The main advantage that we have as academics in influencing this process stems from our authority as experts. However, this authority is often undermined by the fact that we appear to disagree sharply with one another. It is hard to argue that policy makers should listen to the experts when the experts appear to diverge widely.
We believe that while there is real disagreement among the experts there is much more overlapping consensus on what can and ought to be done to alleviate global poverty than would appear on the surface.
This project aims to address this problem by identifying and clearly articulating that consensus which lies beneath the surface of academic disagreement on global poverty alleviation in a way that is accessible to policy makers and suitable for framing and directly feeding into the MDG replacement process.

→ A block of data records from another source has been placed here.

- H+ [extracellular] + Aspartyl-Glutamyl-Proline [extracellular] → H+ [cytosol] + Aspartyl-Glutamyl-Proline [cytosol]. Transport of AspGluPro, Extracellular, encoded by SLC15A1 or SLC15A2.
- H+ [cytosol] + Aspartyl-Glutamyl-Proline [cytosol] → H+ [extracellular] + Aspartyl-Glutamyl-Proline [extracellular]. Transport of AspGluPro, Extracellular (reversible), encoded by SLC15A1 or SLC15A2.
- H+ [extracellular] + Aspartyl-Glutamyl-Tryptophan [extracellular] → H+ [cytosol] + Aspartyl-Glutamyl-Tryptophan [cytosol]. Transport of AspGluTrp, Extracellular, encoded by SLC15A1 or SLC15A2.
- H+ [cytosol] + Aspartyl-Glutamyl-Tryptophan [cytosol] → H+ [extracellular] + Aspartyl-Glutamyl-Tryptophan [extracellular]. Transport of AspGluTrp, Extracellular (reversible), encoded by SLC15A1 or SLC15A2.
- H+ [extracellular] + Aspartyl-Histidyl-Cysteine [extracellular] → H+ [cytosol] + Aspartyl-Histidyl-Cysteine [cytosol]. Transport of AspHisCys, Extracellular, encoded by SLC15A1 or SLC15A2.
- H+ [cytosol] + Aspartyl-Histidyl-Cysteine [cytosol] → H+ [extracellular] + Aspartyl-Histidyl-Cysteine [extracellular]. Transport of AspHisCys, Extracellular (reversible), encoded by SLC15A1 or SLC15A2.
- H+ [extracellular] + Aspartyl-Histidyl-Proline [extracellular] → H+ [cytosol] + Aspartyl-Histidyl-Proline [cytosol]. Transport of AspHisPro, Extracellular, encoded by SLC15A1 or SLC15A2.
- H+ [cytosol] + Aspartyl-Histidyl-Proline [cytosol] → H+ [extracellular] + Aspartyl-Histidyl-Proline [extracellular]. Transport of AspHisPro, Extracellular (reversible), encoded by SLC15A1 or SLC15A2.
- H+ [extracellular] + Aspartyl-Lysyl-Glutamate [extracellular] → H+ [cytosol] + Aspartyl-Lysyl-Glutamate [cytosol]. Transport of AspLysGlu, Extracellular, encoded by SLC15A1 or SLC15A2.
- H+ [cytosol] + Aspartyl-Lysyl-Glutamate [cytosol] → H+ [extracellular] + Aspartyl-Lysyl-Glutamate [extracellular]. Transport of AspLysGlu, Extracellular (reversible), encoded by SLC15A1 or SLC15A2.
- H+ [extracellular] + Aspartyl-Lysyl-Histidine [extracellular] → H+ [cytosol] + Aspartyl-Lysyl-Histidine [cytosol]. Transport of AspLysHis, Extracellular, encoded by SLC15A1 or SLC15A2.
- H+ [cytosol] + Aspartyl-Lysyl-Histidine [cytosol] → H+ [extracellular] + Aspartyl-Lysyl-Histidine [extracellular]. Transport of AspLysHis, Extracellular (reversible), encoded by SLC15A1 or SLC15A2.
- H+ [extracellular] + Aspartyl-Methionyl-Aspartate [extracellular] → H+ [cytosol] + Aspartyl-Methionyl-Aspartate [cytosol]. Transport of AspMetAsp, Extracellular, encoded by SLC15A1 or SLC15A2.
- H+ [cytosol] + Aspartyl-Methionyl-Aspartate [cytosol] → H+ [extracellular] + Aspartyl-Methionyl-Aspartate [extracellular]. Transport of AspMetAsp, Extracellular (reversible), encoded by SLC15A1 or SLC15A2.
- H+ [extracellular] + Aspartyl-Prolyl-Lysine [extracellular] → H+ [cytosol] + Aspartyl-Prolyl-Lysine [cytosol]. Transport of AspProLys, Extracellular, encoded by SLC15A1 or SLC15A2.
- H+ [cytosol] + Aspartyl-Prolyl-Lysine [cytosol] → H+ [extracellular] + Aspartyl-Prolyl-Lysine [extracellular]. Transport of AspProLys, Extracellular (reversible), encoded by SLC15A1 or SLC15A2.
- H+ [extracellular] + Aspartyl-Valyl-Asparagine [extracellular] → H+ [cytosol] + Aspartyl-Valyl-Asparagine [cytosol]. Transport of AspValAsn, Extracellular, encoded by SLC15A1 or SLC15A2.
- H+ [cytosol] + Aspartyl-Valyl-Asparagine [cytosol] → H+ [extracellular] + Aspartyl-Valyl-Asparagine [extracellular]. Transport of AspValAsn, Extracellular (reversible), encoded by SLC15A1 or SLC15A2.
- H+ [extracellular] + Cystyl-Asparaginyl-Methionine [extracellular] → H+ [cytosol] + Cystyl-Asparaginyl-Methionine [cytosol]. Transport of CysAsnMet, Extracellular, encoded by SLC15A1 or SLC15A2.
- H+ [cytosol] + Cystyl-Asparaginyl-Methionine [cytosol] → H+ [extracellular] + Cystyl-Asparaginyl-Methionine [extracellular]. Transport of CysAsnMet, Extracellular (reversible), encoded by SLC15A1 or SLC15A2.
- H+ [extracellular] + Cystyl-Aspartyl-Phenylalanine [extracellular] → H+ [cytosol] + Cystyl-Aspartyl-Phenylalanine [cytosol]. Transport of CysAspPhe, Extracellular, encoded by SLC15A1 or SLC15A2.
- H+ [cytosol] + Cystyl-Aspartyl-Phenylalanine [cytosol] → H+ [extracellular] + Cystyl-Aspartyl-Phenylalanine [extracellular]. Transport of CysAspPhe, Extracellular (reversible), encoded by SLC15A1 or SLC15A2.
- H+ [extracellular] + Cystyl-Cysteine [extracellular] → H+ [cytosol] + Cystyl-Cysteine [cytosol]. Transport of CysCys, Extracellular, encoded by SLC15A1 or SLC15A2.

The report, henceforth the Global Poverty Consensus Report (GPCR), will aim to articulate some of the most important normative and factual statements on which there is broad overlapping consensus among academics from different disciplines, approaches, and places in a way that will be accessible to policy makers.
The report will include a section dedicated to those general statements that can be endorsed by global poverty academics as such, and several disciplinary sections dedicated to issues that fall under the purview of specialized fields such as economics, moral and political philosophy, global health, etc.
We aim to have the report signed by as many global poverty experts as possible.
We do not expect to find a unanimous consensus. There will be a trade-off between how specific and substantive we can get and how many experts would be willing to sign the report. The content of the report should represent an optimal trade-off among:
2. Wide consensus.
3. Political and economic feasibility.
How to identify overlapping consensus?
Dialogue: we will conduct an open dialogue which is explicitly aimed at identifying points of overlapping consensus. Such a dialogue ought to be as inclusive as possible, in terms of discipline, approach and geography. We can facilitate this dialogue through ASAP conferences and workshops, through the (forthcoming) interactive ASAP website and through a representative committee of academic leaders with input from civil-society and international organizations.
Literature review: a methodical literature review will allow us to locate less salient points of overlapping consensus and to get a more precise assessment on the extent of agreement on key issues.
Analysis: using a variety of methods, including the tools provided by the social sciences and humanities, we can establish what ought to be met with overlapping consensus based on an acquaintance with the main contending positions and the information gathered from the discussions and literature review.
There are already several important efforts led by members of academia, civil society and international organizations to shape the successors of the MDGs.
The GPCR is not intended to compete but to complement these other efforts. Throughout the process we will seek to coordinate closely with other organizations to ensure that the MDG replacement process is as globally inclusive and effective as it can be and we will draw on the good work done by the best and most qualified organizations working on the topic.
What we mean to add to the process is:
1. The comparative advantages and skills that come from our unique character as an organization made up of poverty-focused academics from diverse disciplines.
2. A methodical academic investigation of the overlapping consensus shared by the different approaches that will emerge in the process leading to 2015.
3. A multi-disciplinary approach to global poverty, bringing together the expertise of the empirical social sciences and the expertise of political and moral theory.
4. An inclusive process of deliberation that will represent both a diversity of academic approaches and disciplines and the voices and interests of the global poor.
5. The authority of a report endorsed through signatures of a significant percentage of global poverty experts from diverse disciplines, approaches and places.